Prompt
Copy out all the data, word for word.
──────
Alanine, aspartate and glutamate metabolism - Oryza brachyantha (malo sina)
KEGG pathway obr00250
Organism: Oryza brachyantha (malo sina) (Eukaryotes > Plants > Monocots > Grass family)
Class: Metabolism > Amino acid metabolism

[GABA (gamma-Aminobutyrate) shunt (module M00027, complete in this genome)]
Step 1: L-Glutamate => 4-Aminobutanoate. L-Glutamate <=> 4-Aminobutanoate + CO2 (R00261, EC 4.1.1.15). Catalysed by glutamate decarboxylase: 102718810, 102717970, 102699495, 102700613, 102707421.
Step 2: 4-Aminobutanoate <=> Succinate semialdehyde. 4-Aminobutanoate + Pyruvate <=> Succinate semialdehyde + L-Alanine (R10178, EC 2.6.1.96). Catalysed by 4-aminobutyrate---pyruvate transaminase: 102701536, 102702002, 102702310.
Step 3: Succinate semialdehyde => Succinate. Succinate semialdehyde + NAD+ + H2O <=> Succinate + NADH + H+ (R00713, EC 1.2.1.24). Catalysed by succinate-semialdehyde dehydrogenase, mitochondrial: 102706353.

[Further reactions]
- L-Glutamate <=> Ammonia + 2-Oxoglutarate. L-Glutamate + NAD+ + H2O <=> 2-Oxoglutarate + Ammonia + NADH + H+ (R00243, EC 1.4.1.3). Catalysed by glutamate dehydrogenase (NAD(P)+): 102713712, 102707945, 102708051.
- L-Glutamine + 2-Oxoglutarate => L-Glutamate. 2 L-Glutamate + NAD+ <=> L-Glutamine + 2-Oxoglutarate + NADH + H+ (R00093, EC 1.4.1.14). Catalysed by glutamate synthase (NADH): 102721892, 102713634.
- L-Glutamate <=> Ammonia + 2-Oxoglutarate. L-Glutamate + NADP+ + H2O <=> 2-Oxoglutarate + Ammonia + NADPH + H+ (R00248, EC 1.4.1.3, 1.4.1.4). Catalysed by glutamate dehydrogenase (NAD(P)+): 102713712, 102707945, 102708051; glutamate dehydrogenase (NADP+): 102704841.
- L-Glutamate => L-Glutamine. ATP + L-Glutamate + Ammonia <=> ADP + Orthophosphate + L-Glutamine (R00253, EC 6.3.1.2). Catalysed by glutamine synthetase: 102713713, 102705889, 102714002, 102717985.
- L-Glutamine => Ammonia + L-Glutamate. L-Glutamine + H2O <=> L-Glutamate + Ammonia (R00256, EC 6.3.5.5). Catalysed by carbamoyl-phosphate synthase large subunit: 102707828; carbamoyl-phosphate synthase small subunit: 102713877.
- L-Glutamine => Carbamoyl phosphate. 2 ATP + L-Glutamine + HCO3- + H2O <=> 2 ADP + Orthophosphate + L-Glutamate + Carbamoyl phosphate (R00575, EC 6.3.5.5). Catalysed by carbamoyl-phosphate synthase large subunit: 102707828; carbamoyl-phosphate synthase small subunit: 102713877.
- 2-Oxoglutaramate => 2-Oxoglutarate. 2-Oxoglutaramate + H2O <=> 2-Oxoglutarate + Ammonia (R00269, EC 3.5.1.3). Catalysed by omega-amidase: 102701713, 102711625.
- L-Glutamine => D-Glucosamine 6-phosphate. L-Glutamine + D-Fructose 6-phosphate <=> L-Glutamate + D-Glucosamine 6-phosphate (R00768, EC 2.6.1.16). Catalysed by glutamine---fructose-6-phosphate transaminase (isomerizing): 102717572, 102710533.
- L-Glutamine => 5-Phosphoribosylamine. 5-Phosphoribosylamine + Diphosphate + L-Glutamate <=> L-Glutamine + 5-Phospho-alpha-D-ribose 1-diphosphate + H2O (R01072, EC 2.4.2.14). Catalysed by amidophosphoribosyltransferase: 102710643, 102702943.
- (S)-1-Pyrroline-5-carboxylate <=> L-Glutamate. (S)-1-Pyrroline-5-carboxylate + NAD+ + 2 H2O <=> L-Glutamate + NADH + H+ (R00707, EC 1.2.1.88). Catalysed by 1-pyrroline-5-carboxylate dehydrogenase: 102712818.
- (S)-1-Pyrroline-5-carboxylate <=> L-Glutamate. (S)-1-Pyrroline-5-carboxylate + NADP+ + 2 H2O <=> L-Glutamate + NADPH + H+ (R00708, EC 1.2.1.88). Catalysed by 1-pyrroline-5-carboxylate dehydrogenase: 102712818.
- L-Alanine <=> Pyruvate. L-Alanine + 2-Oxoglutarate <=> Pyruvate + L-Glutamate (R00258, EC 2.6.1.2). Catalysed by alanine transaminase: 102712510, 102713101, 102722143, 102705284, 102705008; glutamate--glyoxylate aminotransferase: 102712276.
- L-Alanine => Pyruvate. L-Alanine + Glyoxylate <=> Pyruvate + Glycine (R00369, EC 2.6.1.44). Catalysed by alanine-glyoxylate transaminase / (R)-3-amino-2-methylpropionate-pyruvate transaminase: 102704498, 102723055, 102703014; alanine-glyoxylate transaminase / serine-glyoxylate transaminase / serine-pyruvate transaminase: 102706217; glutamate--glyoxylate aminotransferase: 102712276.
- 2-Oxosuccinamate => Oxaloacetate. 2-Oxosuccinamate + H2O <=> Oxaloacetate + Ammonia (R00348, EC 3.5.1.3). Catalysed by omega-amidase: 102701713, 102711625.
- L-Aspartate <=> Oxaloacetate. L-Aspartate + 2-Oxoglutarate <=> Oxaloacetate + L-Glutamate (R00355, EC 2.6.1.1). Catalysed by aspartate aminotransferase, chloroplastic: 102701516; aspartate aminotransferase, cytoplasmic: 102702612; aspartate aminotransferase, mitochondrial: 102716016, 102715862.
- L-Aspartate => Oxaloacetate. L-Aspartate + H2O + Oxygen <=> Oxaloacetate + Ammonia + Hydrogen peroxide (R00357, EC 1.4.3.16). Catalysed by L-aspartate oxidase: 102700401.
- L-Asparagine => L-Aspartate. L-Asparagine + H2O <=> L-Aspartate + Ammonia (R00485, EC 3.5.1.1). Catalysed by L-asparaginase / beta-aspartyl-peptidase: 102702736, 102712528.
- L-Aspartate <=> L-Asparagine. ATP + L-Aspartate + L-Glutamine + H2O <=> AMP + Diphosphate + L-Asparagine + L-Glutamate (R00578, EC 6.3.5.4). Catalysed by asparagine synthase (glutamine-hydrolysing): 102715470, 102714651.
- L-Aspartate => N6-(1,2-Dicarboxyethyl)-AMP. GTP + IMP + L-Aspartate <=> GDP + Orthophosphate + N6-(1,2-Dicarboxyethyl)-AMP (R01135, EC 6.3.4.4). Catalysed by adenylosuccinate synthase: 102707019, 102704958.
- N6-(1,2-Dicarboxyethyl)-AMP => Fumarate. N6-(1,2-Dicarboxyethyl)-AMP <=> Fumarate + AMP (R01083, EC 4.3.2.2). Catalysed by adenylosuccinate lyase: 102703565.
- L-Aspartate => N-Carbamoyl-L-aspartate. Carbamoyl phosphate + L-Aspartate <=> Orthophosphate + N-Carbamoyl-L-aspartate (R01397, EC 2.1.3.2). Catalysed by aspartate carbamoyltransferase catalytic subunit: 102704997.
- L-Aspartate => N-(L-Arginino)succinate. ATP + L-Citrulline + L-Aspartate <=> AMP + Diphosphate + N-(L-Arginino)succinate (R01954, EC 6.3.4.5). Catalysed by argininosuccinate synthase: 102715907.
- N-(L-Arginino)succinate => Fumarate. N-(L-Arginino)succinate <=> Fumarate + L-Arginine (R01086, EC 4.3.2.1). Catalysed by argininosuccinate lyase: 102721529.

[Modules complete in this genome]
- GABA (gamma-Aminobutyrate) shunt (M00027)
──────
Worked solution
Alanine, aspartate and glutamate metabolism - Oryza brachyantha (malo sina)
KEGG pathway obr00250
Organism: Oryza brachyantha (malo sina) (Eukaryotes > Plants > Monocots > Grass family)
Class: Metabolism > Amino acid metabolism

[GABA (gamma-Aminobutyrate) shunt (module M00027, complete in this genome)]
Step 1: L-Glutamate => 4-Aminobutanoate. L-Glutamate <=> 4-Aminobutanoate + CO2 (R00261, EC 4.1.1.15). Catalysed by glutamate decarboxylase: 102718810, 102717970, 102699495, 102700613, 102707421.
Step 2: 4-Aminobutanoate <=> Succinate semialdehyde. 4-Aminobutanoate + Pyruvate <=> Succinate semialdehyde + L-Alanine (R10178, EC 2.6.1.96). Catalysed by 4-aminobutyrate---pyruvate transaminase: 102701536, 102702002, 102702310.
Step 3: Succinate semialdehyde => Succinate. Succinate semialdehyde + NAD+ + H2O <=> Succinate + NADH + H+ (R00713, EC 1.2.1.24). Catalysed by succinate-semialdehyde dehydrogenase, mitochondrial: 102706353.

[Further reactions]
- L-Glutamate <=> Ammonia + 2-Oxoglutarate. L-Glutamate + NAD+ + H2O <=> 2-Oxoglutarate + Ammonia + NADH + H+ (R00243, EC 1.4.1.3). Catalysed by glutamate dehydrogenase (NAD(P)+): 102713712, 102707945, 102708051.
- L-Glutamine + 2-Oxoglutarate => L-Glutamate. 2 L-Glutamate + NAD+ <=> L-Glutamine + 2-Oxoglutarate + NADH + H+ (R00093, EC 1.4.1.14). Catalysed by glutamate synthase (NADH): 102721892, 102713634.
- L-Glutamate <=> Ammonia + 2-Oxoglutarate. L-Glutamate + NADP+ + H2O <=> 2-Oxoglutarate + Ammonia + NADPH + H+ (R00248, EC 1.4.1.3, 1.4.1.4). Catalysed by glutamate dehydrogenase (NAD(P)+): 102713712, 102707945, 102708051; glutamate dehydrogenase (NADP+): 102704841.
- L-Glutamate => L-Glutamine. ATP + L-Glutamate + Ammonia <=> ADP + Orthophosphate + L-Glutamine (R00253, EC 6.3.1.2). Catalysed by glutamine synthetase: 102713713, 102705889, 102714002, 102717985.
- L-Glutamine => Ammonia + L-Glutamate. L-Glutamine + H2O <=> L-Glutamate + Ammonia (R00256, EC 6.3.5.5). Catalysed by carbamoyl-phosphate synthase large subunit: 102707828; carbamoyl-phosphate synthase small subunit: 102713877.
- L-Glutamine => Carbamoyl phosphate. 2 ATP + L-Glutamine + HCO3- + H2O <=> 2 ADP + Orthophosphate + L-Glutamate + Carbamoyl phosphate (R00575, EC 6.3.5.5). Catalysed by carbamoyl-phosphate synthase large subunit: 102707828; carbamoyl-phosphate synthase small subunit: 102713877.
- 2-Oxoglutaramate => 2-Oxoglutarate. 2-Oxoglutaramate + H2O <=> 2-Oxoglutarate + Ammonia (R00269, EC 3.5.1.3). Catalysed by omega-amidase: 102701713, 102711625.
- L-Glutamine => D-Glucosamine 6-phosphate. L-Glutamine + D-Fructose 6-phosphate <=> L-Glutamate + D-Glucosamine 6-phosphate (R00768, EC 2.6.1.16). Catalysed by glutamine---fructose-6-phosphate transaminase (isomerizing): 102717572, 102710533.
- L-Glutamine => 5-Phosphoribosylamine. 5-Phosphoribosylamine + Diphosphate + L-Glutamate <=> L-Glutamine + 5-Phospho-alpha-D-ribose 1-diphosphate + H2O (R01072, EC 2.4.2.14). Catalysed by amidophosphoribosyltransferase: 102710643, 102702943.
- (S)-1-Pyrroline-5-carboxylate <=> L-Glutamate. (S)-1-Pyrroline-5-carboxylate + NAD+ + 2 H2O <=> L-Glutamate + NADH + H+ (R00707, EC 1.2.1.88). Catalysed by 1-pyrroline-5-carboxylate dehydrogenase: 102712818.
- (S)-1-Pyrroline-5-carboxylate <=> L-Glutamate. (S)-1-Pyrroline-5-carboxylate + NADP+ + 2 H2O <=> L-Glutamate + NADPH + H+ (R00708, EC 1.2.1.88). Catalysed by 1-pyrroline-5-carboxylate dehydrogenase: 102712818.
- L-Alanine <=> Pyruvate. L-Alanine + 2-Oxoglutarate <=> Pyruvate + L-Glutamate (R00258, EC 2.6.1.2). Catalysed by alanine transaminase: 102712510, 102713101, 102722143, 102705284, 102705008; glutamate--glyoxylate aminotransferase: 102712276.
- L-Alanine => Pyruvate. L-Alanine + Glyoxylate <=> Pyruvate + Glycine (R00369, EC 2.6.1.44). Catalysed by alanine-glyoxylate transaminase / (R)-3-amino-2-methylpropionate-pyruvate transaminase: 102704498, 102723055, 102703014; alanine-glyoxylate transaminase / serine-glyoxylate transaminase / serine-pyruvate transaminase: 102706217; glutamate--glyoxylate aminotransferase: 102712276.
- 2-Oxosuccinamate => Oxaloacetate. 2-Oxosuccinamate + H2O <=> Oxaloacetate + Ammonia (R00348, EC 3.5.1.3). Catalysed by omega-amidase: 102701713, 102711625.
- L-Aspartate <=> Oxaloacetate. L-Aspartate + 2-Oxoglutarate <=> Oxaloacetate + L-Glutamate (R00355, EC 2.6.1.1). Catalysed by aspartate aminotransferase, chloroplastic: 102701516; aspartate aminotransferase, cytoplasmic: 102702612; aspartate aminotransferase, mitochondrial: 102716016, 102715862.
- L-Aspartate => Oxaloacetate. L-Aspartate + H2O + Oxygen <=> Oxaloacetate + Ammonia + Hydrogen peroxide (R00357, EC 1.4.3.16). Catalysed by L-aspartate oxidase: 102700401.
- L-Asparagine => L-Aspartate. L-Asparagine + H2O <=> L-Aspartate + Ammonia (R00485, EC 3.5.1.1). Catalysed by L-asparaginase / beta-aspartyl-peptidase: 102702736, 102712528.
- L-Aspartate <=> L-Asparagine. ATP + L-Aspartate + L-Glutamine + H2O <=> AMP + Diphosphate + L-Asparagine + L-Glutamate (R00578, EC 6.3.5.4). Catalysed by asparagine synthase (glutamine-hydrolysing): 102715470, 102714651.
- L-Aspartate => N6-(1,2-Dicarboxyethyl)-AMP. GTP + IMP + L-Aspartate <=> GDP + Orthophosphate + N6-(1,2-Dicarboxyethyl)-AMP (R01135, EC 6.3.4.4). Catalysed by adenylosuccinate synthase: 102707019, 102704958.
- N6-(1,2-Dicarboxyethyl)-AMP => Fumarate. N6-(1,2-Dicarboxyethyl)-AMP <=> Fumarate + AMP (R01083, EC 4.3.2.2). Catalysed by adenylosuccinate lyase: 102703565.
- L-Aspartate => N-Carbamoyl-L-aspartate. Carbamoyl phosphate + L-Aspartate <=> Orthophosphate + N-Carbamoyl-L-aspartate (R01397, EC 2.1.3.2). Catalysed by aspartate carbamoyltransferase catalytic subunit: 102704997.
- L-Aspartate => N-(L-Arginino)succinate. ATP + L-Citrulline + L-Aspartate <=> AMP + Diphosphate + N-(L-Arginino)succinate (R01954, EC 6.3.4.5). Catalysed by argininosuccinate synthase: 102715907.
- N-(L-Arginino)succinate => Fumarate. N-(L-Arginino)succinate <=> Fumarate + L-Arginine (R01086, EC 4.3.2.1). Catalysed by argininosuccinate lyase: 102721529.

[Modules complete in this genome]
- GABA (gamma-Aminobutyrate) shunt (M00027)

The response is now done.